According to data provided by the WHO (2019), there are more than one million cases of sexually transmitted diseases in the world every day, and the majority of these diseases are caused by eight pathogens. Syphilis, gonorrhea, chlamydia and trichomoniasis are curable while hepatitis B, herpes simplex virus, human immunodeficiency virus and papillomavirus are not.
The infection caused by Chlamydia trachomatis is the most common sexually transmitted bacterial infection in the world. (Malhotra, M. et al., 2013).
What are the effects of this bacteria on women?
- Mucopurulent cervicitis
- Pelvic inflammatory disease: between 20% and 30% of all cases are due to a Chlamydia infection. (Malhotra, M. et al., 2013)
- Infertility caused by tubal factors
- Gestational complications such as premature rupture of membranes, chorioamnionitis, preterm birth, or neonatal infections such as conjunctivitis or pneumonia.
- Chronic, recurrent or re-infections are the most dangerous situations. Recurrence is caused by the fact that Chlamydia remains in the spleen and lymph nodes. (Malhotra, M. et al., 2013).
In reproductive terms, one of the main causes of feminine sterility is the tubal factor. The most severe of these is hydro salpinx, which is intimately related to this bacterial infection.
What is a hydro salpinx?
- This condition is defined as a distal obstruction of the fallopian tube with a dilation of its light and accumulation of fluid inside. It has been proven that hydro salpinx in in vitro fertilization cycles is associated with reducing pregnancy rates by one half, a significant decrease in implantation rates, and an increase in the rate of spontaneous abortions and ectopic pregnancies. (Strandell, A. et al., 1994).
What are the mechanisms that cause this negative effect on reproduction?
- Embryo toxic effect: the liquid in the hydro salpinx has a negative effect on embryonic development.
- Toxic effect on embryonic receptivity: the hydro salpinx liquid produces an alteration in the expression of certain substances related to the implantation process.
- Mechanical effect: the hydro salpinx liquid can pull the embryos along or simply position itself between the endometrium and the embryo, thus preventing their implantation.
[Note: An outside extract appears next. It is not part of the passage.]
Variants in Homo sapiens: E149A (the cytoprotective effects of the APC mutant are severely diminished, despite a normal cleavage of PAR-1 and normal binding to EPCR. E149A-APC expresses only 6% of the anti-apoptotic activity of wild-type APC in a staurosporine-induced apoptosis model in endothelial cells and was unable to down-regulate IL-6 release in lipopolysaccharide treated U937 monocytes) [Wildhagen 2011]; E20A/V34M (the mutation is associated with thrombotic complications, despite the fact that carriers of these mutations have normal protein C antigen levels and APC amidolytic activity) [Wildhagen 2011]; E357Q (E357 is involved in binding of macromolecular substrates. Engineered E357Q-APC shows two to threefold improved FVa inactivation, but slightly reduced anticoagulant activity in plasma compared to wild-type APC) [Wildhagen 2011]; E7D (the mutation is associated with thrombotic complications, despite the fact that carriers of these mutations have normal protein C antigen levels and APC amidolytic activity) [Wildhagen 2011]; K174E (site-directed mutagenesis, the activation rate of the mutant by thrombin is 12fold faster than that observed for wild-type protein C in the presence of Ca2+, and unchanged in the absence of Ca2+. Thrombin does not stimulate activation of the protein C variant) [Wildhagen 2011]; L8Q (mutant variants L8Q and R9H show reduced affinity for EPCR and can contribute to the reduced anticoagulant activity) [Wildhagen 2011]; single mutations of Gla domnain residues at positions 6, 7, 16, 20, 26 or 29 result in APC variants with less than 10% of the anticoagulant activity of wild-type APC [Wildhagen 2011]; P168V (at saturating Ca2+ concentrations, the activation rates of the mutant and wild-type protein C by the thrombin-TM complex are comparable, but the mutant requires four-fold higher Ca2+ concentrations than wild-type APC to achieve half-maximal activation rates. When only thrombin is present, Ca2+ is not able to influence the activation of the P168V mutant, though Ca2+ effectively inhibits activation of wild-type protein C by thrombin) [Wildhagen 2011]; R15G (the mutation leads to increased thrombotic tendency) [Wildhagen 2011]; R15W (the mutation leads to increased thrombotic tendency) [Wildhagen 2011]; R177E (site-directed mutagenesis, the activation rate of the mutant by thrombin is 12fold faster than that observed for wild-type protein C in the presence of Ca2+, and unchanged in the absence of Ca2+. Thrombin does not stimulate activation of the protein C variant) [Wildhagen 2011]
Variants in Homo sapiens: R178E (site-directed mutagenesis, the activation rate of the mutant by thrombin is 12fold faster than that observed for wild-type protein C in the presence of Ca2+, and unchanged in the absence of Ca2+. Thrombin does not stimulate activation of the protein C variant) [Wildhagen 2011]; R9H (mutant variants L8Q and R9H show reduced affinity for EPCR and can contribute to the reduced anticoagulant activity) [Wildhagen 2011]; proteolysis at Arg336 occurs 25-fold faster than at Arg562. Replacing residues flanking Arg336 en bloc with the corresponding residues surrounding Arg562 markedly reduces the rate of cleavage at Arg336 [Deangelis 2011]; G216D (a naturally occuring mutation, the mutant shows impaired protease activity, while preserving the overall protein fold. Superposition of the integrin binding motifs in wild-type and mutant forms suggests that the interaction with integrin can still occur and thus the mutant is likely to retain its antiseptic function related to the neutrophyl integrin binding) [D'Ursi 2015]; D36A/L38D/A39V (site-directed mutagenesis, substitution of APC amino acid residues within the C-terminal end of the gamma-carboxyglutamic acid (Gla) domain with those of prothrombin result in an APC variant (APC-36A/L38D/A39V) with diminished capacity to inhibit thrombin generation. FVa degradation by this APC variant is normal in the absence of protein S, but completely defective when FVa degradation is dependent upon protein S cofactor activity) [Quinn 2015]; K191A/K192A/K193A (site-directed mutagenesis, mutant APC-K191A/K192A/K193A (APC-3K3A) is assessed in a phase II clinical trial as an adjunctive neuroprotective therapy in combination with t-PA (EC 3.4.21.68) postischaemic stroke) [Quinn 2015]; L38D (site-directed mutagenesis, creation of an APC variant with individual amino acid substitutions within this region, L38D is the main source of lost anti-coagulant activity. Despite this, APC-L38D retains the ability to mediate PAR1-dependent signalling properties on endothelial cells) [Quinn 2015]; APC variants specifically designed to possess divergent anti-coagulant and signalling properties are created by ablation of a substrate-binding exosite for FVa on the surface of the APC serine protease domain (APC-R229A/R230A, APC-K191A/K192A/K193A and a combination of these mutations, termed 5A-APC). These variants signal normally via EPCR-PAR1 on endothelial cells, but possess severely attenuated ability to degrade FVa and thus inhibit coagulation. In animal models of endotoxemia, APC-5A exhibits comparable ability to protect mice from LPS-induced lethality as wild-type APC, illustrating the limited requirement for APC anti-coagulant function to reduce LPS-mediated mortality, at least in mice. These mutant variants are also shown to be equally protective in rodent models of ischaemic stroke and APC-K191A/K192A/K193A (APC-3K3A) is assessed in a phase II clinical trial as an adjunctive neuroprotective therapy in combination with t-PA (EC 3.4.21.68) postischaemic stroke. Bio-engineering approaches to modify APC for maximum therapeutic activity, overview. Methods to improve recombinant APC as a plausible therapeutic agent focuse on the removal of unwanted anti-coagulant activity, either by disruption of FVa substrate recognition in the serine protease domain or reduced sensitivity to its obligate anti-coagulant co-factor protein S by modification of the N-terminal Gla domain. Generation of APC variants with diminished interaction with its inhibitor alpha1-anti-trypsin and therefore longer plasma half-life. APC variants with enhanced ability to initiate cytoprotective signalling at lower APC concentrations via modification of specific N-linked glycan sequons are described [Quinn 2015]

- Increased uterine contraction: the pressure gradient caused by fluid accumulation may increase uterine contractibility.
How is this pathology diagnosed?
- Hysterosalpingography: this radiological technique is based on injecting a liquid contrast through the cervix in order to measure the tubal permeability by means of X-rays. It is very useful in the diagnosis of this particular pathology, as it can detect even a small hydro salpinx.
- Transvaginal ultrasound: An ultrasound-based diagnostic imaging method using a vaginal transducer. It only allows us to diagnose large caliber hydro salpinx or to diagnose it indirectly by observing the fluid in the endometrial cavity.
- Diagnostic laparoscopy: A surgical procedure that allows access to the inside of the abdomen and pelvis through a minimal incision from the navel. A camera allows us to visualize all the structures and to verify that the contrast is flowing through the tubes.
- Salpingoscopy: allows the tubal mucosa to be evaluated laparoscopically.
What is the treatment?
- Salpingectomy: resection and removal of the uterine tube. It is the treatment of choice for large hydro salpinx.
- Reconstructive surgery: used in mild cases where the tubal mucosa is not affected. However, it requires a highly specialized surgical team and increases the rate of ectopic pregnancy.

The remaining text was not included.